The Abolition of Marriage

Having failed to legalize gay marriage almost everywhere by democratic means, a proposed new approach by its advocates is to revoke marriage rights for heterosexuals, in a kind of retaliatory equalization. In effect, the idea is to abolish the legal institution of marriage for all, if it is to be that some are excluded from its benefits.

Jack Balkin and Ann Althouse debate the merits of this and generally agree it’s a fine idea, if potentially constitutionally problematic. A spectator can only marvel at how one couldn’t have picked a stratagem more perfectly designed to infuriate defenders of traditional marriage arrangements, and provoke even further opposition to gay marriage.

In the course of this discussion, Althouse identifies the effort to ban gay marriage as an appeal to retain a right for “antagonism”, evidently completely blind or indifferent to the fact that is she who is engaging in explicit antagonism against opponents of gay marriage, when she classifies them as exclusively motivated by “bigotry” and “malice.”  How this can escape the recognition of an educated woman, given her obtrusively antagonistic use of words, is utterly mysterious.

There is no progress to be made here with such arguments. They only serve to illustrate the obscene depths to which the ideological equalitarian will go to maximize the primacy of equality in all things, and how profoundly they can fail to understand the motivations of their opponents.

There was a time when I thought legally recognized gay marriage was as near an inevitability as one could conceive of. In my view, by opposing it, social conservatives were engaged in one of their many eccentic and pointless Little Bighorn principled stands. I now confess that it is entirely possible this will never happen, as I profoundly underestimated the political ineptitude, counterproductive myopia, and sanctimonious and alienating arrogance of the advocates for equalized sexual rights.
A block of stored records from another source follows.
Pathway: Ether lipid metabolism - Campylobacter helveticus
KEGG pathway chv00565
Organism: Campylobacter helveticus (Prokaryotes > Bacteria > Campylobacterota > Campylobacter)
Class: Metabolism > Lipid metabolism

Reactions
- O-1-Alk-1-enyl-2-acyl-sn-glycero-3-phosphoethanolamine => 1-(1-Alkenyl)-sn-glycero-3-phosphoethanolamine. O-1-Alk-1-enyl-2-acyl-sn-glycero-3-phosphoethanolamine + H2O <=> 1-(1-Alkenyl)-sn-glycero-3-phosphoethanolamine + Carboxylate (R07379, EC 3.1.1.4). Catalysed by phospholipase A1/A2: pldA (CHELV3228_1225).
- 1-Radyl-2-acyl-sn-glycero-3-phosphocholine => 1-Organyl-2-lyso-sn-glycero-3-phosphocholine. 1-Radyl-2-acyl-sn-glycero-3-phosphocholine + H2O <=> 1-Organyl-2-lyso-sn-glycero-3-phosphocholine + Carboxylate (R07387, EC 3.1.1.4). Catalysed by phospholipase A1/A2: pldA.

As the population of gay men and women continues to grow, this should be a concern for those of us not directly affected by the debate. Suppressed minority rights, particularly when they are passionately sought, are a powerful force of social instability in any society. Even though Althouse is profoundly mistaken (and highly hypocritical) in charging antagonism, the fact that she and others perceive it in this way, is not healthy.